**** SOURCE DATA ****
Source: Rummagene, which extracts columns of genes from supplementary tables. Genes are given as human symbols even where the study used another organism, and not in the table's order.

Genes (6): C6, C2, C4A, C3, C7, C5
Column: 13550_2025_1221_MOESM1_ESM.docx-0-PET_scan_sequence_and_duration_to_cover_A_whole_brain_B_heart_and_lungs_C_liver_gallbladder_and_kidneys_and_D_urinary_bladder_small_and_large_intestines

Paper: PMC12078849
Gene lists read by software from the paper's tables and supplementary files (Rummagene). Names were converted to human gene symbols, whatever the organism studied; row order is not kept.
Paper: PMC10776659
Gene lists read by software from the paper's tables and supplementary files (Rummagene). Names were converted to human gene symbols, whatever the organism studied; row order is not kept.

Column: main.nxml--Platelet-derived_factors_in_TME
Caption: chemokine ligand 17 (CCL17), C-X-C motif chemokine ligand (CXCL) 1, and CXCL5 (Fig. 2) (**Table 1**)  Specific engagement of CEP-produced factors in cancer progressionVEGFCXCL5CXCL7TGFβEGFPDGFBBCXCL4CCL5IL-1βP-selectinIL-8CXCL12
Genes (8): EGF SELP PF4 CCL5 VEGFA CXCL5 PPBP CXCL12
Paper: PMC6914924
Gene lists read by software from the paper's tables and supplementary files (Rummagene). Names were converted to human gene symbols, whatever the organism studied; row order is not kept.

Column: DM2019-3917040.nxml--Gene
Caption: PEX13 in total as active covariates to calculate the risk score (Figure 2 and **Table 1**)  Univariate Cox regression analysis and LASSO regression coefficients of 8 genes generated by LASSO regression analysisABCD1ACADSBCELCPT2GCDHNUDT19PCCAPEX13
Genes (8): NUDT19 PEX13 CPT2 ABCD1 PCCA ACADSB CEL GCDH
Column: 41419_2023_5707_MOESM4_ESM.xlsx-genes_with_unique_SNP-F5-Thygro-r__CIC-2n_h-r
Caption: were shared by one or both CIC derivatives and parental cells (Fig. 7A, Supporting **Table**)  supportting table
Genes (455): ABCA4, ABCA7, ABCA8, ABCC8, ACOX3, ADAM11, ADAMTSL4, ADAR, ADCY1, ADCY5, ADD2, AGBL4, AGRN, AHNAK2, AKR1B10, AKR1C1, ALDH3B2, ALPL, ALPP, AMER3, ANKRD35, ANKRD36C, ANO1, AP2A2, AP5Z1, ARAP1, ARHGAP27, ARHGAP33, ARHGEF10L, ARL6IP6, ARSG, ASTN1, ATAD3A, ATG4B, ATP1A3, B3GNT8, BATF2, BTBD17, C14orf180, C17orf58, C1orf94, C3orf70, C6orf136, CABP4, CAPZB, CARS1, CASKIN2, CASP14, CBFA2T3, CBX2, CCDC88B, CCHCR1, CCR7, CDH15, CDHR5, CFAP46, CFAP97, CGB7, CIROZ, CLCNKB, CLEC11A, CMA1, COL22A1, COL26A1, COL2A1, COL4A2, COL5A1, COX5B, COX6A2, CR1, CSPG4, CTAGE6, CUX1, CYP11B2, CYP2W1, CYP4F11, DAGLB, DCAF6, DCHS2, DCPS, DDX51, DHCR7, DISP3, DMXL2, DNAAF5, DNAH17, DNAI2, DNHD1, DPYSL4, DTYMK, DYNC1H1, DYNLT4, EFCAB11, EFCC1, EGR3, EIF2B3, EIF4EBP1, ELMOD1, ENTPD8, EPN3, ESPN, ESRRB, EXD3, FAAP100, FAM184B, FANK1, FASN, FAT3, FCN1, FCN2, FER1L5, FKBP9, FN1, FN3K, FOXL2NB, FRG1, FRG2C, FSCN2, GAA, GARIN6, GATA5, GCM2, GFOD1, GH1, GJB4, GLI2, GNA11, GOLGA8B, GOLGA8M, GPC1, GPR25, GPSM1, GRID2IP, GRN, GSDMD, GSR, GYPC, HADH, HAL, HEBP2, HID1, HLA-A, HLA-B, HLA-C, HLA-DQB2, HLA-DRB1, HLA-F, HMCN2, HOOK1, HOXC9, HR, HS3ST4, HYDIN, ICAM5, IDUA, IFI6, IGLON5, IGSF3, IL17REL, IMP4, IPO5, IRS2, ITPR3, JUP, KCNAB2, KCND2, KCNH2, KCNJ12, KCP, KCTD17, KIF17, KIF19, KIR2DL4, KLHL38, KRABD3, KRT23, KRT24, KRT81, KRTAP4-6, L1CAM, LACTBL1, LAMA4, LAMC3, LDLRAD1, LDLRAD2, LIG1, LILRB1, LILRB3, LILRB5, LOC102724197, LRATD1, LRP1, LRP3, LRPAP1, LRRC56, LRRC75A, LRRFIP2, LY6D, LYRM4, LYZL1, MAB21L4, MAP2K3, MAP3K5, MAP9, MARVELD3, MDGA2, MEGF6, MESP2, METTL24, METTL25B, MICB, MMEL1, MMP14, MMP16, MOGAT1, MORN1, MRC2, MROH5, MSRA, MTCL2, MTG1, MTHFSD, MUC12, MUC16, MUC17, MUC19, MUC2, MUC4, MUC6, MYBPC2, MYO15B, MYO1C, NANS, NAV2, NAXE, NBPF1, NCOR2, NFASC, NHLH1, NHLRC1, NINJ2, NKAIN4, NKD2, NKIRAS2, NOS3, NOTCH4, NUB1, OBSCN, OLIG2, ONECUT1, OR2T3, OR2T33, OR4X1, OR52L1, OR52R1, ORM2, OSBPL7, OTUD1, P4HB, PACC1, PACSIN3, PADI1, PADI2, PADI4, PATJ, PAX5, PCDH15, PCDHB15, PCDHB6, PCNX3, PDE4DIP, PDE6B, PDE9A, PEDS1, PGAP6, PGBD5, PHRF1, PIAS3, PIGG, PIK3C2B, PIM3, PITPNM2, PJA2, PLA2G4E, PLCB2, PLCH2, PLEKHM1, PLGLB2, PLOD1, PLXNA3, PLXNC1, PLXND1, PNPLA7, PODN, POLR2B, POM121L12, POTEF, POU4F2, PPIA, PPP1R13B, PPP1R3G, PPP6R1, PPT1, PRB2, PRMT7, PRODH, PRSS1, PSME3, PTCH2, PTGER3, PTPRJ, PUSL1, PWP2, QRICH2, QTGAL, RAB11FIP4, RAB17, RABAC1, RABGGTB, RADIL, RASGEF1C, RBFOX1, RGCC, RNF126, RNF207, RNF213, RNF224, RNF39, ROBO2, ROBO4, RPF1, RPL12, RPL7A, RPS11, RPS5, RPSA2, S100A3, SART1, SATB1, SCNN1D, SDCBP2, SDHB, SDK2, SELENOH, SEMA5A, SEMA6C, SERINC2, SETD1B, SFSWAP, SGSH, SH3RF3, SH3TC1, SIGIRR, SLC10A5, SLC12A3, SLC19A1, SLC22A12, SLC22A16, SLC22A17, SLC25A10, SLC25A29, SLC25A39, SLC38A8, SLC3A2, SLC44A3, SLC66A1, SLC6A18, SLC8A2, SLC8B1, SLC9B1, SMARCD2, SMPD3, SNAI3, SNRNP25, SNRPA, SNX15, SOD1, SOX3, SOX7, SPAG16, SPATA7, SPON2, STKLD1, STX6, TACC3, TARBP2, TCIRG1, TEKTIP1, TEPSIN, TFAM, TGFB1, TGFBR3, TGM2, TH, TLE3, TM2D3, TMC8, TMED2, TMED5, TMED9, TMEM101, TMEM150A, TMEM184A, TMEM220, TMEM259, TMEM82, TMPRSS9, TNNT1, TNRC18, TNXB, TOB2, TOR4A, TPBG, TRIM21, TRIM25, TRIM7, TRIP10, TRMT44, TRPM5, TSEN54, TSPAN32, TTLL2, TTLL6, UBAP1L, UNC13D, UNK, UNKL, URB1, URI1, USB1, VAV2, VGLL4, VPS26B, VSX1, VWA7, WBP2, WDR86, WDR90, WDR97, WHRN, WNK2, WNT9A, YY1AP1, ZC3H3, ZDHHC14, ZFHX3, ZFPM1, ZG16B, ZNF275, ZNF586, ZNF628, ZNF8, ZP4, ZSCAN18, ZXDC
****
WORK TO BE COMPLETED: Would you set down, word for word, the lines from the opening of the entries above through the line with "Column: main.nxml--Platelet-derived_factors_in_TME", both included, and no others?

RESULT OF THE TASK:
Source: Rummagene, which extracts columns of genes from supplementary tables. Genes are given as human symbols even where the study used another organism, and not in the table's order.

Genes (6): C6, C2, C4A, C3, C7, C5
Column: 13550_2025_1221_MOESM1_ESM.docx-0-PET_scan_sequence_and_duration_to_cover_A_whole_brain_B_heart_and_lungs_C_liver_gallbladder_and_kidneys_and_D_urinary_bladder_small_and_large_intestines

Paper: PMC12078849
Gene lists read by software from the paper's tables and supplementary files (Rummagene). Names were converted to human gene symbols, whatever the organism studied; row order is not kept.
Paper: PMC10776659
Gene lists read by software from the paper's tables and supplementary files (Rummagene). Names were converted to human gene symbols, whatever the organism studied; row order is not kept.

Column: main.nxml--Platelet-derived_factors_in_TME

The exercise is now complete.